**DATA TO USE:**
· · ·
Lactobacillus pentosus strain SLC13 (Tjmoutinho/Lactobacillus): Histidine metabolism
Organism: Lactiplantibacillus pentosus
14 reactions and 15 genes.
The model file names no subsystems; reactions are grouped by the subsystem or pathway that their identifiers have in BiGG, VMH, KEGG or MetaCyc.

reaction | equation | compartment | EC | gene rule | PMID
rxn02320_c: 5-Amino-2-oxopentanoate:2-oxoglutarate aminotransferase | 2-Oxoglutarate + L-histidinol-phosphate <=> L-Glutamate + imidazole acetol-phosphate | cytosol | 2.6.1.9 | 1589_._15_._peg_._2798 | -
rxn01639_c: N-Formimino-L-glutamate formiminohydrolase | L-Glutamate + Formamide => H2O + N-Formimino-L-glutamate | cytosol | 3.5.3.8 | 1589_._15_._peg_._2648 | -
rxn01641_c: 5-Formiminotetrahydrofolate:L-glutamate N-formiminotransferase | L-Glutamate + 5-Formiminotetrahydrofolate <=> Tetrahydrofolate + N-Formimino-L-glutamate | cytosol | 2.1.2.5 | 1589_._15_._peg_._219 or 1589_._15_._peg_._220 | -
rxn00789_c: 1-(5-phospho-D-ribosyl)-ATP:diphosphate phospho-alpha-D-ribosyl-transferase | ATP + PRPP => PPi + H+ + Phosphoribosyl-ATP | cytosol | 2.4.2.17 | 1589_._15_._peg_._2789 | -
rxn02834_c: Phosphoribosyl-ATP pyrophosphohydrolase | H2O + Phosphoribosyl-ATP => PPi + 2 H+ + Phosphoribosyl-AMP | cytosol | 3.6.1.31 | 1589_._15_._peg_._2796 and 1589_._15_._peg_._2797 | -
rxn02835_c: 1-(5-phospho-D-ribosyl)-AMP 1,6-hydrolase | H2O + Phosphoribosyl-AMP <=> phosphoribosylformiminoaicar-phosphate | cytosol | 3.5.4.19 | 1589_._15_._peg_._2796 and 1589_._15_._peg_._2797 | -
rxn03175_c: N-(5'-Phospho-D-ribosylformimino)-5-amino-1- (5''-phospho-D-ribosyl)-4-imidazolecarboxamide ketol-isomerase | H+ + phosphoribosylformiminoaicar-phosphate <=> phosphoribulosylformimino-AICAR-phosphate | cytosol | 5.3.1.16 | 1589_._15_._peg_._2794 | -
rxn03135_c: Imidazole-glycerol-3-phosphate synthase | L-Glutamine + phosphoribulosylformimino-AICAR-phosphate => L-Glutamate + 2 H+ + D-erythro-imidazol-glycerol-phosphate + AICAR | cytosol | 2.4.2.-, 4.1.3.-, 4.3.2.10 | 1589_._15_._peg_._2795 | -
rxn02473_c: D-erythro-1-(Imidazol-4-yl)glycerol 3-phosphate hydro-lyase | D-erythro-imidazol-glycerol-phosphate => H2O + imidazole acetol-phosphate | cytosol | 4.2.1.19 | 1589_._15_._peg_._2792 or 1589_._15_._peg_._1480 | -
rxn02160_c: L-Histidinol-phosphate phosphohydrolase | H2O + L-histidinol-phosphate => Phosphate + L-Histidinol | cytosol | 3.1.3.15 | 1589_._15_._peg_._2788 | -
rxn02159_c: L-Histidinol:NAD+ oxidoreductase | NAD + L-Histidinol <=> NADH + H+ + L-Histidinal | cytosol | 1.1.1.23 | 1589_._15_._peg_._2791 or 1589_._15_._peg_._2791 | -
rxn00863_c: L-Histidinal:NAD+ oxidoreductase | H2O + NAD + L-Histidinal => NADH + 2 H+ + L-Histidine | cytosol | 1.1.1.23 | 1589_._15_._peg_._2791 or 1589_._15_._peg_._2791 | -
rxn02353_c: beta-Alanyl-N(pai)-methyl-L-histidine hydrolase | H2O + Anserine <=> beta-Alanine + 1-Methylhistidine | cytosol | 3.4.13.20, 3.4.13.5 | 1589_._15_._peg_._2997 | -
rxn00376_c: N-Formyl-L-aspartate amidohydrolase | H2O + N-Formyl-L-aspartate <=> L-Aspartate + Formate | cytosol | 3.5.1.15, 3.5.1.8 | 1589_._15_._peg_._2740 | -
· · ·
**EXERCISE BRIEF:** Restate the listing exactly, starting at its first line and ending at the line where "reaction | equation" occurs; include both and no other lines.

**COMPLETED TASK:**
Lactobacillus pentosus strain SLC13 (Tjmoutinho/Lactobacillus): Histidine metabolism
Organism: Lactiplantibacillus pentosus
14 reactions and 15 genes.
The model file names no subsystems; reactions are grouped by the subsystem or pathway that their identifiers have in BiGG, VMH, KEGG or MetaCyc.

reaction | equation | compartment | EC | gene rule | PMID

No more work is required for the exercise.